In the data below, how many lines contain the word "regulated"? Answer with the number alone.

(Dataset records)
*** Begin section ***
# r3 part of anteroventral cochlear nucleus

Organism: Mus musculus
Source: Enrichr library Allen Brain Atlas
Set type: genes expressed above or below the brain average in a brain structure
Resource: http://www.brain-map.org/

Up-regulated or higher (301):
Abca4, Ace, Acer2, Ackr5, ACSM2A, Acy1, Adgrf2, Adgrf3, Adgrg3, Adgrg4, Adgrg7, Alkbh4, Alpl, Ankrd29, Antxrl, Anxa9, Aqp5, Arhgef12, Arid5a, Asb11, Asb2, Atad2b, Atp2a3, Atp4a, Bcam,
Birc5, Bnc2, C10ORF76, C12ORF71, C15ORF43, C1ORF100, C1ORF115, C2ORF40, C2ORF50, C3ORF18, C8b, Ca7, Cbln4, Ccdc117, Ccdc126, Ccdc63, Ccdc85a, Cd28, Cd74, Cdc37, Cdh15, Cdh17, Cdh3, Cenph, Cep70,
Chd7, Chrac1, Chrna9, Cldn1, Cldn2, Clec4n, Cntn5, Col8a1, Col9a3, Cox4i2, Cryba2, Cryz, Cxcr5, CXORF65, Cyp20a1, Cyp27a1, CYP2F1, CYP4F12, Cysltr1, Dctd, Dennd10, Dhrs3, Dipk1c, Dnajc5g, Dppa5a,
Edar, Eef1akmt2, Elf2, Elovl2, Emx2, Eng, Epn3, Esrrb, Ezr, Fbxl21, Fbxl9, Fbxo40, Fcer1a, Fgf2, Fignl1, Fkbp7, Fmn1, Folr1, Foxd1, Foxd4, Fzd4, Fzd9, Gas6, Gbp2, Gemin6,
Ggh, Gja5, Glb1l2, Gldn, Gnat3, Gng13, Gosr1, Gpr119, Gprc5c, Grtp1, Grxcr2, Gsx1, Gsx2, Gzma, Hic1, Hnf1a, Hoxa9, Hp, Hpgd, Id1, Ifne, Igfbp2, Il6, Inhbb, Kank2,
Kcne2, Kcnk1, Kcnk18, Kcnq4, Kdm6a, KIAA0247, KIAA1614, Krt23, Lcorl, Ldaf1, Lgals3, LOC100130301, LOC81691, Lpp, Lpxn, Lrat, Lrrc8a, Lsamp, Mafb, Mapk1ip1l, Mex3a, Mgp, Mmrn2, Morc1, Mr1,
Mrpl1, Ms4a3, Mthfd1, Mtus1, Myh14, Nbr1, Ndp, Nfe2, Nfya, Ngfr, Nnmt, Nol10, Notch2, Notch3, Npff, Nrarp, Nrm, Nrtn, Ntrk1, Ooep, Or51b6, Or51s1, Or52b4, Or6a2, Or6k2,
Osgin1, Otx2, P2ry13, Pacsin2, Pag1, Pbxip1, Pcgf1, Pcna, Pcolce, Pggt1b, Pgpep1, Pik3c2a, Pkn2, Pla2g6, Plin2, Pnma3, Pold4, Pomc, Pou2f1, Pou2f3, Prelid2, Prpf4, Psapl1, Psd2, Ptafr,
Pth1r, Ptpn6, Pus3, Pygm, Ranbp10, Rec8, Renbp, Rgs1, Rhbdf2, Rhpn1, Rinl, Ropn1l, Rorc, Rptn, Rtel1, Rtl4, S1pr3, Saxo2, Sema7a, Sephs2, Serpinb9, Serpinf1, Serpinh1, Slc12a7, Slc16a4,
Slc16a9, Slc22a4, Slc24a5, Slc25a31, Slc26a2, Slc2a10, Slc2a5, Nat2, Slc39a2, Slc6a18, Smc1b, Snx24, Sostdc1, Sox6, Spatc1, Sprr3, Spryd4, Sspo, St7, Stard13, Stk17b, Stk24, Strc, Stxbp3, Styk1,
Suv39h2, Svep1, Synrg, Syvn1, Taf4b, Taf5, Tas2r146-ps1, Tbc1d7, Tbx10, Tek, Tekt4, Tfap4, Tfpi2, Timd4, Tle3, Tlx1, TMEM110-MUSTN1, Tmem120b, Tmem154, Tmem186, Tns2, Tor3a, TP53BP2, Trpc5, Trpm3,
Trpv4, Tsfm, Tssc4, TTC30A, Ube2d2a, Ube2t, Ube3b, Unc13d, Unc5cl, Vcam1, Vsx1, Vwa3a, Vwa5b1, Wdr55, Wdr86, Wdsub1, Wfdc2, Whrn, Wls, Xkr8, Yipf6, Zfp488, ZNF175, ZNF267, ZNF616,
ZNF627

Down-regulated or lower (300):
Abi1, Actr8, Adcyap1r1, Adgra1, Adh4, Aff4, Agbl1, Agl, Agpat1, Akap11, Akt1s1, Alg5, Hap1, Arl16, Arnt2, Arvcf, Astn1, Ate1, Atg9b, Atp2b4, Atp8a1, B3GNT1, B4galnt2, Bank1, Bbs4,
Bhlhb9, Bmper, Brd1, Brd3, Bsdc1, C11ORF73, C12ORF45, C12ORF50, C19ORF53, C19ORF66, C1ORF174, C5ORF51, Cacng4, Camkk1, Camsap3, Cd80, Cdh10, Cdh13, Cdh8, Cdk10, Cdk4, Chd5, Chfr, Cib2, Cidea,
Clcn1, Clcn2, Clcn7, Clcnkb, Cnpy3, Cpne6, Creg2, Creld2, Crhbp, Crppa, Csmd3, Cspg5, Ctns, Cyld, Dbndd2, Dcp1b, Dcun1d4, Ddost, Dera, Dguok, Dnajc25, Donson, Eif2s2, Eif3e, Erp44,
Esd, Fam167b, Fam50a, Fam76a, Farsb, Fbxl12, Fbxl2, Fbxo10, Fbxo25, Fbxw11, Fbxw2, Fcna, Flna, Fscn1, Fubp3, Fuca1, Fxyd6, Fzr1, Gap43, Garnl3, Gdf15, Gdf3, Get1, Gnao1, Gnl2,
Golga5, Gpc2, Gpm6a, Gpr107, Gps1, Grb2, Grid1, Grin3a, Gtf3c2, Gtpbp4, Haus6, Hdgfl3, Helt, Herc4, Hjv, Hnrnpab, Hpcal4, Htt, Ica1l, Ids, Ift172, Ift54, Itgb1, Jag2, Jpt1,
Kcnn3, Khsrp, Klhl7, Kntc1, L1cam, L3mbtl1, Lhfpl4, Lmod3, Lpcat1, Lrrc4b, Lrrc7, Ly6h, Lyrm4, Mapk11, Mapkbp1, Mapt, Mboat7, Mecp2, Med11, Meox2, Mid2, Mlc1, Mospd3, Mrm2, Mrpl50,
Mrps5, Mrps6, Myef2, Myh13, N4bp1, Ncam1, Drg1, Nfatc2, Nfrkb, Nlgn1, Nsf, Nub1, Nudcd1, Nudt11, Nxph1, Olfm2, Oprl1, Oscp1, P4htm, Pafah1b1, Pam, Pcdh11x, Pcdh19, Pcnp, Pdpk1,
Pdxp, Pgam5, Phlpp2, Pias2, Pilra, Pitx1, Pkd1l1, Pkia, Pkmyt1, Plp2, Pnck, Pom121l2, Ppp1cb, Ppp2r1a, Ppp3ca, Prkg2, Prokr2, Prrc2b, Psd, Psme1, Ptbp2, Ptov1, Ptp4a1, Ptprg, Ptpro,
Pym1, Rab3gap1, Rasgef1a, Rasgrf2, Rbbp7, Rerg, Rgs10, Rhov, Rnf168, Rnpep, Rpl21, Rpl37a, Rprd1b, Rps6ka4, Rtl1, Sack1f, Scn2a, Scn3b, Sdf4, Sema4f, Set, Sez6l, Sf3b1, Sgcb, Sgsm2,
Sh3glb2, Shc3, Sigirr, Sim2, Slc1a4, Slc24a3, Slc27a3, Slc7a4, Slc8a1, Smarca1, Snapc2, Spesp1, Spint4, Spock3, Sppl3, Spred3, Srsf3, St6galnac5, St8sia3, Stard4, Strn, Susd2, Tafa5, Tcerg1l, Tent5a,
Tex13b, Tfap2c, Tfe3, Thsd7b, Timcc, Tll2, Tmeff2, Tmem201, Tmem238, Tmem50a, Tmem87b, Tnfrsf13c, Tnnt3, Tpst1, Trerf1, Trp53bp1, Trub2, Ttc7, Ttyh3, Txndc17, Tyw3, Ube2q2, Ube2r2, Uchl3, Unc13a,
Usp27x, Usp29, Usp6nl, Vapa, Vezf1, Vgf, Vstm2b, Wac, Wipf2, Wipi2, Wrnip1, Ythdc2, Zcchc12, Zcchc18, Zfp1, Zfp57, Zfp74, Zfp879, Zfr, Zfr2, Zfyve16, Zmym2, Zmym6, ZNF483, ZNF773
*** End section ***
*RESULT FOR THIS EXERCISE*
2